I actually watched this movie a couple days ago, but it took me until now to write the review not so much because I'm lazy but because I really needed time to process it.
So this was the third Lynch I've watched this year, and the progression definitely went from more linear and comprehensible to much, much less (Blue Velvet, Mulholland Drive, Inland Empire). And yet I feel like this was the first one where I actually latched onto the emotional tone of the movie. People praised Mulholland Drive for its atmosphere, but for the most part I felt nothing but coldness and distance, certainly not the creepiness and eeriness others were praising.
With Inland Empire, the two emotions that came through loud and clear for me were guilt and terror. Guilt over things done, possibly done, and not done yet. Terror from something watching or chasing you, something being there, not knowing what time or day it is or perhaps even who you really are. This alone made it more interesting than either of Lynch's previous films.
This, however, is also the only one for which I found a theory/explanation that was satisfying to me. Since Lynch clearly does not like pigeonholing people into one correct answer, I feel it's perfectly valid for me to simply pick the theory I liked best, the one that conveyed the story I thought I was watching, rather than perhaps the one that fits all the answers perfectly. (I'm still not convinced the latter exists for Lynch.)
I talked this one over with my dad, who recommended this to me and is a huge fan of Lynch's work in general. (A transcript of that conversation can be found here, including a spoiler-filled discussion of the IE theory I like best and why. Spoilers for Mulholland Drive and maybe Lost Highway are in there as well.)
When I shared that I didn't like Mulholland and then that I was going to watch Inland Empire, a lot of people mentioned that I'd find Inland Empire harder. And in one sense I did, but in another, the somewhat coherent plot in Mulholland worked against it for me. It masked the symbolic and subconscious aspects of the storytelling. With Inland Empire, it's just... alllllll out there. I feel like it actually may be clearer in its intentions than Mulholland, which tricks you into thinking it's one kind of movie and then saying, "Kidding, you should have been watching it like this all along!" That can work sometimes and maybe even be what people liked about it, but I wasn't amazed enough by the twist to care enough to rewatch it.

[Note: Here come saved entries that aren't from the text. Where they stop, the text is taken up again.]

Disease: uveal coloboma-cleft lip and palate-intellectual disability
Species: Rattus norvegicus
Database: Alliance of Genome Resources disease annotations
Description: A syndrome characterized by uveal coloboma and variable degrees of orofacial clefting, intellectual disability, and hearing impairment that has material basis in heterozygous mutation in YAP1 on 11q22.1.
Identifier: DOID:0111249
Synonyms: COB1; coloboma, cleft lip/palate and mental retardation syndrome; coloboma-microphthalmos syndrome; coloboma-microphthalmos syndrome associated with sensorineural hearing loss, hematuria, and cleft lip/palate; ocular coloboma with or without hearing impairment, cleft lip/palate, and/or impaired intellectual development; ocular coloboma with or without hearing impairment, cleft lip/palate, and/or mental retardation
Parent terms: is a autosomal dominant disease; is a sensorineural hearing loss; is a intellectual disability; is a coloboma; is a syndrome; is a cleft palate; is a Hearing Loss; is a cleft lip
Evidence codes: IEA electronic annotation

Associated genes (1):
- Yap1 (Yes1 associated transcriptional regulator): implicated via orthology, IEA based on YAP1 (Hsa)
- FGG: green, (both monoallelic and biallelic (but biallelic mutations cause a more severe disease form); congenital fibrinogen deficiency MONDO:0018060) PMID:2713997 PMID:11001902
- PABPC1L: green, (biallelic; Oocyte/zygote/embryo maturation arrest 22, #MIM 621093) PMID:37052235 PMID:37723834
- OTOGL: green, (biallelic; Deafness, autosomal recessive 84B, MIM# 614944) PMID:23122586 PMID:23850727
- ATXN7L3: green, (monoallelic; Harel-Tora neurodevelopmental syndrome, MIM# 621377)
- RMI2: amber, (biallelic; Bloom-like syndrome) PMID:27977684
- IGLL1: green, (biallelic; Agammaglobulinaemia 2, MIM# 613500) PMID:9419212 PMID:25502423
- PPIB: green, (both monoallelic and biallelic; Osteogenesis imperfecta, type IX, MIM# 259440) PMID:19781681 PMID:32392875
- SLC6A5: green, (both monoallelic and biallelic; Hyperekplexia 3, MIM# 614618) PMID:31604777 PMID:30847549
- ADAM22: green, (biallelic; Developmental and epileptic encephalopathy 61 (MIM#617933)) PMID:27066583 PMID:30237576
- NBEAL2: green, (biallelic; Gray platelet syndrome, MIM# 139090) PMID:21765412 PMID:21765411
- SPAG1: green, (biallelic; Ciliary dyskinesia, primary, 28 (MIM#615505)) PMID:32622824 PMID:32502479
- KHDC3L: green, (biallelic; Hydatiform mold recurrent 2, MIM#614293) PMID:23232697 PMID:31847873
- HPGD: green, (biallelic; Hypertrophic osteoarthropathy, primary, autosomal recessive 1 MIM#259100; Cranioosteoarthropathy MIM#259100) PMID:20406614 PMID:32282352
- ASIP: red, (unknown)
- CYP27B1: green, (biallelic; Vitamin D-dependent rickets, type I MIM#264700) PMID:9486994 PMID:9415400
- TUFM: green, (biallelic; Combined oxidative phosphorylation deficiency 4, OMIM #610678; MONDO:0012534) PMID:28132884 PMID:26741492
- SGCB: green, (biallelic; Muscular dystrophy, limb-girdle, autosomal recessive 4 MIM#604286; autosomal recessive limb-girdle muscular dystrophy, MONDO:0015152) PMID:18285821
- ASPA: green, (biallelic; Canavan disease MIM#271900; disorder of amino acid metabolism) PMID:8252036 PMID:8023850
- NDUFV2: green, (biallelic; Mitochondrial complex I deficiency, nuclear type 7 - MIM#618229) PMID:33811136 PMID:34405929
- PSMC2: red, (unknown)
- ZMIZ1: green, (monoallelic; Neurodevelopmental disorder with dysmorphic facies and distal skeletal anomalies; OMIM #618659) PMID:30639322
- AGT: green, (biallelic; Renal tubular dysgenesis, MIM# 267430) PMID:16116425 PMID:34234805
- PFKM: green, (biallelic; Glycogen storage disease VII, MIM# 232800) PMID:2140573 PMID:8444874
- ADCY10: amber, (monoallelic; Hypercalciuria, absorptive, susceptibility to MIM#143870; asthenozoospermia with absorptive hypercalciuria) PMID:31119281
- VPS52: amber, (biallelic; complex neurodevelopmental disorder with or without congenital anomalies MONDO:0100465)
- BMP1: green, (biallelic; Osteogenesis imperfecta, type XIII , MIM#614856) PMID:25402547 PMID:22052668
- KAT8: green, (monoallelic; Intellectual disability; seizures) PMID:31794431
- SIK1: green, (monoallelic; Developmental and epileptic encephalopathy 30, MIM#616341; developmental and epileptic encephalopathy, MONDO#0100062) PMID:25839329 PMID:27966542
- TWNK: green, (both monoallelic and biallelic; Mitochondrial DNA depletion syndrome 7 (hepatocerebral type) 271245; Perrault syndrome 5 616138) PMID:32234020 PMID:18593709
- TBX5: green, (monoallelic; Holt-Oram syndrome, MIM# 142900) PMID:31373354 PMID:10077612
- NDUFAF7: red, (monoallelic; Pathologic myopia) PMID:28837730
- GJB3: green, (monoallelic; Erythrokeratodermia variabilis et progressiva 1, MIM# 133200) PMID:9843209 PMID:10798362
- XPO1: green, (monoallelic; Neurodevelopmental disorder, XPO1-related, MONDO:0700092) PMID:40819229
- SLC14A1: red, (monoallelic; [Blood group, Kidd], MIM#111000) PMID:28065763 PMID:27834480
- GPSM2: green, (biallelic; Chudley-McCullough syndrome, MIM# 604213) PMID:20602914 PMID:22578326
- TIMM44: red, (unknown)
- ORC6: green, (biallelic; Meier-Gorlin syndrome 3, MIM# 613803) PMID:21358632 PMID:22333897
- DDOST (dolichyl-diphosphooligosaccharide--protein glycosyltransferase non-catalytic subunit): green, (biallelic; DDOST-congenital disorder of glycosylation MONDO:0013789; inherited oocyte maturation defect MONDO:0014769) PMID:22305527 PMID:34462534
- DNAI1: green, (biallelic; Ciliary dyskinesia, primary, 1, with or without situs inversus, MIM# 244400) PMID:10577904 PMID:11231901
- NPRL3: green, (monoallelic; Epilepsy, familial focal, with variable foci 3- MIM#617118) PMID:27173016 PMID:26285051
Gene list: midbrain-hindbrain boundary morphogenesis (GO:0021555)
Species: Danio rerio
Database: FishEnrichr library GO Biological Process GeneRIF
Set type: genes linked to the term through PubMed papers that mention both

Genes (10):
192346, gbx1, myo1b, znf143b, ogg1, ptpro, brd2a, gbx2, znf219, grhl2b
PMC5364060-NIHMS808256-supplement-supp table1.xlsx-ST1a-LS Pathways Down - Genes-G2M Checkpoint
Homo sapiens, Enrichr library Rummagene signatures

Study: PMC5364060
Set type: gene sets mined from supplementary tables of open-access papers
Resource: https://rummagene.com/

Labelled down (49):
AMD1 AURKA BARD1 BUB1 CBX1 CCNA2 CCND1 CCNT1 CDC27 CDC7 CKS1B CKS2 CUL1 CUL3 CUL4A DKC1 EFNA5 H2BC13 HSPA8 HUS1 ILF3 KATNA1 KMT5A KPNA2 KPNB1
LIG3 MAPK14 MCM6 MNAT1 MTF2 NEK2 NOLC1 NSD2 NUP98 ODF2 PLK1 PRMT5 PRP4K RACGAP1 RAD23B SLC38A1 SMARCC1 SS18 SYNCRIP TFDP1 TFDP3 TOP1 WRN YTHDC1
PD178272
Homo sapiens, Probes & Drugs

Targets (4):
- FUCA1 (alpha-L-fucosidase 1): biochemical pActivity 4.42
- GAA (alpha glucosidase): biochemical pActivity 5.8
- GLA (galactosidase alpha): biochemical pActivity 5.19
- MGAM (maltase-glucoamylase): biochemical pActivity 5.66
GO term: negative regulation of rDNA heterochromatin formation
Species: Mus musculus
Database: Gene Ontology annotations
Description: Any process that decreases the rate, frequency, or extent of ribosomal DNA heterochromatin formation.
Identifier: GO:0061188
Synonyms: negative regulation of ribosomal DNA heterochromatin assembly; negative regulation of ribosomal DNA heterochromatin formation
Parent terms: is a negative regulation of heterochromatin formation; is a regulation of rDNA heterochromatin formation
Regulates: negatively regulates rDNA heterochromatin formation
Aspect: biological process
Evidence codes: IEA electronic annotation; ISO sequence orthology; ISS sequence or structural similarity

Genes annotated directly (2):
- Phf2 (PHD finger protein 2): involved in, ISS; IEA; ISO
- Phf8 (PHD finger protein 8): involved in, ISS; IEA; ISO
Organism: Mus musculus
Source: miEAA, GO Annotations indirect mature

microRNAs (55):
mmu-miR-206-3p, mmu-miR-380-3p, mmu-miR-223-3p, mmu-miR-340-5p, mmu-miR-758-3p, mmu-miR-186-5p, mmu-miR-34a-3p, mmu-miR-219a-5p, mmu-miR-450a-5p, mmu-miR-324-3p, mmu-miR-466f-3p, mmu-miR-149-5p, mmu-miR-467f, mmu-miR-146b-5p, mmu-miR-3971, mmu-miR-680, mmu-miR-541-5p, mmu-miR-669f-3p, mmu-miR-344d-3p, mmu-miR-200a-3p, mmu-miR-1a-3p, mmu-miR-20a-5p, mmu-miR-5046, mmu-miR-15a-5p, mmu-miR-425-5p,
mmu-miR-466l-3p, mmu-miR-137-3p, mmu-miR-34b-5p, mmu-miR-106b-5p, mmu-miR-103-3p, mmu-miR-34c-5p, mmu-miR-301b-3p, mmu-miR-7b-5p, mmu-miR-146a-5p, mmu-miR-128-3p, mmu-miR-203-5p, mmu-miR-24-3p, mmu-miR-139-5p, mmu-miR-23b-3p, mmu-miR-185-5p, mmu-miR-362-5p, mmu-miR-434-3p, mmu-miR-495-3p, mmu-miR-9-5p, mmu-miR-1192, mmu-miR-129-5p, mmu-miR-146a-3p, mmu-miR-17-5p, mmu-miR-34a-5p, mmu-miR-690,
mmu-miR-344e-3p, mmu-miR-410-3p, mmu-let-7d-5p, mmu-miR-181a-5p, mmu-miR-124-3p

microRNA set: negative regulation of oligodendrocyte differentiation (GO:0048715)
Organism: Homo sapiens
Source: Alliance of Genome Resources disease annotations
Evidence codes: IAGP association of genotype and phenotype

Associated genes (1):
- B3GAT3 (beta-1,3-glucuronyltransferase 3): implicated, IAGP

Disease: Larsen-like syndrome B3GAT3 type
A syndrome that is characterized by laxity, dislocations and contractures of the joints, short stature, foot deformities (e.g. clubfeet), broad tips of fingers and toes, short neck, dysmorphic facial features (hypertelorism, downslanting palpebral fissures, upturned nose with anteverted nares, high arched palate) and various cardiac malformations and has material basis in homozygous mutation in the B3GAT3 gene on chromosome 11q12.
Identifier: DOID:0080575
Synonyms: autosomal recessive Larsen syndrome; JDSCD; Larsen syndrome, recessive; Larsen syndrome, recessive type; multiple joint dislocations, short stature, and craniofacial dysmorphism with or without congenital heart defects; multiple joint dislocations, short stature, craniofacial dysmorphism, and congenital heart defects
Parent terms: is a autosomal recessive disease; is a congenital heart disease; is a Larsen-Like Syndromes; is a Growth Disorders; is a Craniofacial Abnormalities
Disease: Laurence-Moon syndrome
Species: Homo sapiens
Database: Rat Genome Database disease ontology annotations
Description: A syndrome characterized by pituitary dysfunction, childhood onset ataxia, peripheral neuropathy, spastic paraplegia, and chorioretinopathy that has material basis in homozygous or compound heterozygous mutation in the PNPLA6 gene on chromosome 19p13.2.
Identifier: DOID:1930
Synonyms: LNMS
Parent terms: is a autosomal recessive disease; is a hypothalamic disease; is a syndrome; is a Multiple Abnormalities
Evidence codes: EXP inferred from experiment; IAGP association of genotype and phenotype

Genes annotated directly (1):
- PNPLA6 (patatin like domain 6, lysophospholipase): EXP from CTD; IAGP from ClinVar; IAGP from OMIM; 2 more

Anyway, Inland Empire may have finally given me a bit of insight into Lynch, because here he's not trying to work his surreal symbolism subtly into a plot. Without feigned coherent stories to block my view, I felt like I finally heard what he was trying to say, and the theory I found gave me a new appreciation for even some of his older ones I haven't cared for. I don't know that I can exactly say I *liked* it, but I feel like I *got* it. And that's better than I've done with Lynch thus far.
3.5 stars.
Flickchart: #1018 out of 2284, below A Snoodle's Tale and above Fantasia 2000. This is a very weird one to rank, so that may be completely inaccurate.